What you give back must match the records below word for word.

>>>>>

VIPAS39
Homo sapiens, CM4AI KOLF21J CRISPRi Gene Perturbation Atlas, Harmonizome

Up-regulated genes (250):
SELE, PRR4, NHLH1, GJA4, ZNF324B, DGKD, TEX101, EHBP1L1, PPEF1, MUC3A, CDH22, ITPKA, NFKBIA, SLC17A1, APOL3, SPMIP10, TBX20, UPB1, SLC22A11, PTGDR, CD86, BCAT1, IRF4, HEYL, C2orf78,
HTRA3, ABCB11, RBBP8NL, STMND1, TRPC1, MFAP4, GALR2, RNF6, CCDC38, OR1R1, PTK2B, ZC3H12D, GALNT9, NXNL1, SLC12A5, SNTN, PLCXD3, PCDHAC2, HCRT, RPL39, BEX3, TDRD6, DND1, PADI3, BHLHA15,
PLA2G4E, DAO, WFDC8, COPZ2, SLC10A4, GLIPR1L2, CLRN1, SPMIP1, HPGDS, CD48, HORMAD2, IER5L, PRSS22, VSTM1, MINAR2, NOTCH2NLB, WFDC10A, GPR162, CNR2, EYA4, ZNF837, GDA, RACGAP1, DNAJC5G, VPREB3,
USP26, IRX5, PGAM4, SLC6A3, DMRT1, C9orf43, PCDHGA8, HSD17B13, TMEM86A, SEMA6A, CHI3L1, ZNF540, CLEC4A, SCFD1, RGS4, STX19, SLC11A1, MCTS1, OR2AG1, SPAAR, IGFL2, SCNN1G, PTGDS, CXCR6, SPRR2A,
NDUFV2, ZNF404, AMIGO3, TEX48, TNFRSF6B, PPP1R3B, CPLX1, DYNLT4, C13orf46, TMEM40, MYL6B, KCNK2, CT55, KLHL10, SERPINI2, CLDN34, ANKRD30B, CYP2E1, TMC2, IL31RA, GIMAP4, DRC3, ZNF541, GCNT3, TIMD4,
AQP8, CYP2J2, CLDN16, STX11, LCT, EIF2S3B, AGTPBP1, APBB1IP, MAGED4, TMEM212, OR7C1, ADAM20, C22orf15, AKAP14, PTGER3, IRGM, ABCA13, PRSS36, ZNF683, NUFIP2, F13A1, LY96, SERPINB5, HNF1A, ISCA1,
C11orf16, H4C2, BMP1, VIM, RASD1, PPP2R2A, CFAP45, GRIN1, PARD6A, IGSF22, SHE, H2BW2, PSD2, KIAA1755, DUSP26, GJA9, HBA2, CRYBA4, NRK, MUC16, TRH, CIST1, PHYHIP, GLDC, PAGE4,
SHISA7, C1orf202, CCDC83, PIGP, ZNF549, SESN2, OR56A3, HBP1, UCP3, ADGRG6, CMC4, GDF9, ERAS, PRB4, FSHR, PPP1R12A, NLGN2, LHX1, MGAM, FAM216B, HSPB6, ZMAT1, CAPN14, MTMR11, AHSG,
BTC, FLNA, CYP4F12, HPS1, POLR2J2, IL5, GIMAP8, NUDT16, DHRS2, MMP12, TNC, PCNX4, TEX38, WFDC6, TFF3, FFAR2, NME5, SIM1, ARMC10, TNFRSF18, STOML3, COX7B2, ISLR2, TPM3, SLC6A17,
FOXS1, CEBPA, RIIAD1, RGPD3, KCTD16, ADAP1, TRAF3IP3, SPATA45, GSTM2, NUTM2D, HIPK4, C17orf100, ZNF467, SLC6A12, FOXC2, GFY, CD6, MST1R, YY2, KLK4, QRFP, PRB2, RERGL, MUC22, THEM5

<<<<<

## Task output:
VIPAS39
Homo sapiens, CM4AI KOLF21J CRISPRi Gene Perturbation Atlas, Harmonizome

Up-regulated genes (250):
SELE, PRR4, NHLH1, GJA4, ZNF324B, DGKD, TEX101, EHBP1L1, PPEF1, MUC3A, CDH22, ITPKA, NFKBIA, SLC17A1, APOL3, SPMIP10, TBX20, UPB1, SLC22A11, PTGDR, CD86, BCAT1, IRF4, HEYL, C2orf78,
HTRA3, ABCB11, RBBP8NL, STMND1, TRPC1, MFAP4, GALR2, RNF6, CCDC38, OR1R1, PTK2B, ZC3H12D, GALNT9, NXNL1, SLC12A5, SNTN, PLCXD3, PCDHAC2, HCRT, RPL39, BEX3, TDRD6, DND1, PADI3, BHLHA15,
PLA2G4E, DAO, WFDC8, COPZ2, SLC10A4, GLIPR1L2, CLRN1, SPMIP1, HPGDS, CD48, HORMAD2, IER5L, PRSS22, VSTM1, MINAR2, NOTCH2NLB, WFDC10A, GPR162, CNR2, EYA4, ZNF837, GDA, RACGAP1, DNAJC5G, VPREB3,
USP26, IRX5, PGAM4, SLC6A3, DMRT1, C9orf43, PCDHGA8, HSD17B13, TMEM86A, SEMA6A, CHI3L1, ZNF540, CLEC4A, SCFD1, RGS4, STX19, SLC11A1, MCTS1, OR2AG1, SPAAR, IGFL2, SCNN1G, PTGDS, CXCR6, SPRR2A,
NDUFV2, ZNF404, AMIGO3, TEX48, TNFRSF6B, PPP1R3B, CPLX1, DYNLT4, C13orf46, TMEM40, MYL6B, KCNK2, CT55, KLHL10, SERPINI2, CLDN34, ANKRD30B, CYP2E1, TMC2, IL31RA, GIMAP4, DRC3, ZNF541, GCNT3, TIMD4,
AQP8, CYP2J2, CLDN16, STX11, LCT, EIF2S3B, AGTPBP1, APBB1IP, MAGED4, TMEM212, OR7C1, ADAM20, C22orf15, AKAP14, PTGER3, IRGM, ABCA13, PRSS36, ZNF683, NUFIP2, F13A1, LY96, SERPINB5, HNF1A, ISCA1,
C11orf16, H4C2, BMP1, VIM, RASD1, PPP2R2A, CFAP45, GRIN1, PARD6A, IGSF22, SHE, H2BW2, PSD2, KIAA1755, DUSP26, GJA9, HBA2, CRYBA4, NRK, MUC16, TRH, CIST1, PHYHIP, GLDC, PAGE4,
SHISA7, C1orf202, CCDC83, PIGP, ZNF549, SESN2, OR56A3, HBP1, UCP3, ADGRG6, CMC4, GDF9, ERAS, PRB4, FSHR, PPP1R12A, NLGN2, LHX1, MGAM, FAM216B, HSPB6, ZMAT1, CAPN14, MTMR11, AHSG,
BTC, FLNA, CYP4F12, HPS1, POLR2J2, IL5, GIMAP8, NUDT16, DHRS2, MMP12, TNC, PCNX4, TEX38, WFDC6, TFF3, FFAR2, NME5, SIM1, ARMC10, TNFRSF18, STOML3, COX7B2, ISLR2, TPM3, SLC6A17,
FOXS1, CEBPA, RIIAD1, RGPD3, KCTD16, ADAP1, TRAF3IP3, SPATA45, GSTM2, NUTM2D, HIPK4, C17orf100, ZNF467, SLC6A12, FOXC2, GFY, CD6, MST1R, YY2, KLK4, QRFP, PRB2, RERGL, MUC22, THEM5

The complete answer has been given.